Le plus vieux d’entre eux, qui portait un chapeau circulaire en laine, couvre-chef traditionnel des tchétchènes, déposa doucement plusieurs photos l’une après l’autre, entre les verres de thé.  Chaque nouvelle photo générait un murmure dans l’assistance.

Sur les clichés, des hommes allongés, pour certains à peine reconnaissables, gisaient morts sur le goudron. Le jeune fut invité d’un signe de la tête à les reconnaitre. Gêné par la  nature des photos, il hésita, demanda des explications. Le vieux le rassura d’une voix calme, plus soufflée que parlée :

‘Ces hommes ne sont pas des vrais combattants, ce sont des voleurs. Quand ils vous ont agressés, ils avaient déjà l’habitude de tels méfaits.

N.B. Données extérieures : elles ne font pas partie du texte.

Listeria_monocytogenes_FSL_J1-194_SEED_model (yw595/SEED): Proline Synthesis
Organism: Listeria monocytogenes
5 reactions and 8 genes.

- ATP + L-Glutamate + H+ <=> ADP + L-Glutamyl 5-phosphate in the cytosol. ATP:L-glutamate 5-phosphotransferase (EC 2.7.2.11), encoded by (peg.1096) or (peg.1097).
- NADPH + L-Glutamyl 5-phosphate => NADP + Phosphate + L-Glutamate5-semialdehyde in the cytosol. L-Glutamate-5-semialdehyde:NADP+ 5-oxidoreductase (phosphorylationg) (EC 1.2.1.41), encoded by (peg.1093) or (peg.1094) or (peg.1095).
- NAD + L-Proline <=> NADH + H+ + 1-Pyrroline-5-carboxylate in the cytosol. L-Proline:NAD+ 5-oxidoreductase (EC 1.5.1.2), encoded by (peg.1267) or (peg.36).
- NADP + L-Proline <=> NADPH + H+ + 1-Pyrroline-5-carboxylate in the cytosol. L-Proline:NADP+ 5-oxidoreductase (EC 1.5.1.2), encoded by (peg.1267) or (peg.36).
- H2O + NADP + L-Glutamate <=> NADPH + NH3 + 2-Oxoglutarate + H+ in the cytosol. L-Glutamate:NADP+ oxidoreductase (deaminating) (EC 1.4.1.4), encoded by peg.226.
Lactobacillus crispatus 2029 (Tjmoutinho/Lactobacillus), a genome-scale metabolic model of Lactobacillus crispatus 2029: subsystems with one or two reactions
The model file names no subsystems; reactions are grouped by the subsystem or pathway that their identifiers have in BiGG, VMH, KEGG or MetaCyc.

Limonene and pinene degradation
- H2O + NAD + trans-2-Methyl-5-isopropylhexa-2,5-dienal <-> NADH + 2 H+ + trans-2-Methyl-5-isopropylhexa-2,5-dienoic acid in the cytosol. trans-2-Methyl-5-isopropylhexa-2,5-dienal dehydrogenase (EC 1.2.1.-), encoded by 1381118_._3_._peg_._1708.
- H2O + NAD + cis-2-Methyl-5-isopropylhexa-2,5-dienal <-> NADH + 2 H+ + cis-2-Methyl-5-isopropylhexa-2,5-dienoic acid in the cytosol. cis-2-Methyl-5-isopropylhexa-2,5-dienal dehydrogenase (EC 1.2.1.-), encoded by 1381118_._3_._peg_._1708.

S-adenosyl-L-methionine cycle I
- S-Ribosylhomocysteine -> Homocysteine + 4-5-dihydroxy-2-3-pentanedione in the cytosol. S-ribosylhomocysteine lyase (EC 4.4.1.21), encoded by 1381118_._3_._peg_._688.

Methane metabolism
- ATP + D-fructose-6-phosphate <-> ADP + H+ + D-fructose-1,6-bisphosphate in the cytosol. ATP:D-fructose-6-phosphate 1-phosphotransferase (EC 2.7.1.11), encoded by 1381118_._3_._peg_._2451 or (1381118_._3_._peg_._5 or 1381118_._3_._peg_._6).
- D-fructose-1,6-bisphosphate <-> Glycerone-phosphate + Glyceraldehyde3-phosphate in the cytosol. D-fructose-1,6-bisphosphate D-glyceraldehyde-3-phosphate-lyase (glycerone-phosphate-forming) (EC 4.1.2.13), encoded by 1381118_._3_._peg_._1063.

(aminomethyl)phosphonate degradation
- H2O + PPi -> 2 Phosphate + H+ in the cytosol. diphosphate phosphohydrolase (EC 3.6.1.1), encoded by 1381118_._3_._peg_._648.

beta-Alanine metabolism
- H2O + N-Acetyl-beta-alanine <-> Acetate + beta-Alanine in the cytosol. N-Acetyl-beta-alanine amidohydrolase (EC 3.5.1.21), encoded by 1381118_._3_._peg_._1171 or 1381118_._3_._peg_._1697.

Phosphonate and phosphinate metabolism
- CTP + Ciliatine <-> PPi + H+ + CMPciliatine in the cytosol. CTP:ethanolamine-phosphate cytidylyltransferase (EC 2.7.7.14), encoded by 1381118_._3_._peg_._2008.

Taurine and hypotaurine metabolism
- ATP + Acetate <-> ADP + Acetylphosphate in the cytosol. ATP:acetate phosphotransferase (EC 2.7.2.1, 2.7.2.15), encoded by 1381118_._3_._peg_._1054 or 1381118_._3_._peg_._2823 or 1381118_._3_._peg_._313 or 1381118_._3_._peg_._375.
- Phosphate + Acetyl-CoA <-> CoA + Acetylphosphate in the cytosol. acetyl-CoA:phosphate acetyltransferase (EC 2.3.1.8), encoded by 1381118_._3_._peg_._2195.

pyruvate fermentation to opines
- H2O + NAD + beta-Alanopine <-> NADH + Pyruvate + H+ + beta-Alanine in the cytosol. N-(D-1-carboxyethyl)-beta-alanine:NAD+ oxidoreductase (beta-alanine-forming) (EC 1.5.1.26), encoded by 1381118_._3_._peg_._1112.

Phenylalanine metabolism
- NAD + CoA + Acetaldehyde <-> NADH + Acetyl-CoA + H+ in the cytosol. acetaldehyde:NAD+ oxidoreductase (CoA-acetylating) (EC 1.2.1.10), encoded by 1381118_._3_._peg_._1363 or 1381118_._3_._peg_._1364.
- L-Phenylalanine + H+ -> CO2 + Phenethylamine in the cytosol. L-phenylalanine carboxy-lyase (phenylethylamine-forming) (EC 4.1.1.28, 4.1.1.53), encoded by 1381118_._3_._peg_._1539.
Model Exported from COBRA Toolbox (emilpaulitz/PCM): MetaCyc:heme b biosynthesis I (aerobic)
Organism: an organism or community that the file does not name
9 reactions and 7 genes.

1. coproporphyrinogen III oxidase d0, EC 1.3.3.3
   O2, oxygen + 2 H+, proton + Coproporphyrinogen_III + 0.639149 prot_G00237 => 2 H2O, water + Protoporphyrinogen_IX + 2 CO2, carbon dioxide  (chloroplast)
   Genes: ATShahdara_1G12360

2. protoporphyrinogen-IX:oxygen oxidoreductase, EC 1.3.3.4
   3 O2, oxygen + Protoporphyrinogen_IX + 2.22292 prot_G01157 => 3 Hydrogen peroxide + Protoporphyrin  (chloroplast)
   Genes: ATShahdara_4G11820

3. protoheme ferro-lyase (protoporphyrin-forming), EC 4.98.1.1
   Protoporphyrin + Fe2+ + 183.091 prot_O04921 => Heme + 2 H+, proton  (chloroplast)
   Genes: At2g30390

4. protoheme ferro-lyase (protoporphyrin-forming) (reversible), EC 4.98.1.1
   Heme + 2 H+, proton + 0.0271164 prot_O04921 => Protoporphyrin + Fe2+  (chloroplast)
   Genes: At2g30390

5. protoheme ferro-lyase (protoporphyrin-forming), EC 4.98.1.1
   Protoporphyrin + Fe2+ + 40.071 prot_P42043 => Heme + 2 H+, proton  (chloroplast)
   Genes: At5g26030

6. protoheme ferro-lyase (protoporphyrin-forming) (reversible), EC 4.98.1.1
   Heme + 2 H+, proton + 0.02492 prot_P42043 => Protoporphyrin + Fe2+  (chloroplast)
   Genes: At5g26030

7. coproporphyrinogen III oxidase d0, EC 1.3.3.3
   O2, oxygen + 2 H+, proton + Coproporphyrinogen_III + 0.604236 prot_G01164 => 2 H2O, water + Protoporphyrinogen_IX + 2 CO2, carbon dioxide  (chloroplast)
   Genes: ATShahdara_4G13440

8. uroporphyrinogen III decarboxylase d0, EC 4.1.1.37
   4 H+, proton + Uroporphyrinogen_III + 31.877 prot_G00583 => Coproporphyrinogen_III + 4 CO2, carbon dioxide  (chloroplast)
   Genes: ATShahdara_2G38560

9. uroporphyrinogen III decarboxylase d0, EC 4.1.1.37
   4 H+, proton + Uroporphyrinogen_III + 33.8906 prot_G00719 => Coproporphyrinogen_III + 4 CO2, carbon dioxide  (chloroplast)
   Genes: ATShahdara_3G18640

Genes: ATShahdara_1G12360, ATShahdara_4G13440, At2g30390, At5g26030, ATShahdara_4G11820, ATShahdara_2G38560, ATShahdara_3G18640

Mais ils ont attaqué, par erreur, la voiture de notre clan, et une vieille femme est morte d’une crise cardiaque pendant leur assaut. Nous avons fait charger un camion, rempli discrètement  d’hommes armés, qui a fait la navette pendant quelques jours entre Grozny et Malgobek. Le troisième jour, les hommes qui sont couchés là, ont bloqué le camion au même endroit que vous. Nos hommes les ont pris par surprise et les ont tous tués’.

Le jeune regarda les photos une par une. L’état des photos autant que des corps ne lui permit pas un diagnostic complet, mais il reconnut l’homme au bazooka. Son visage était intact, ses jambes seules paraissaient avoir été touchées. Le cadavre du chef de bande dépassait les autres d’une tête. Il chercha encore, approcha toutes les photos de son visage pour mieux les voir, mais il ne trouva pas le blond au sourire. Son visage s’éclaira, il souriait. Le vieux le regarda d’un air étonné.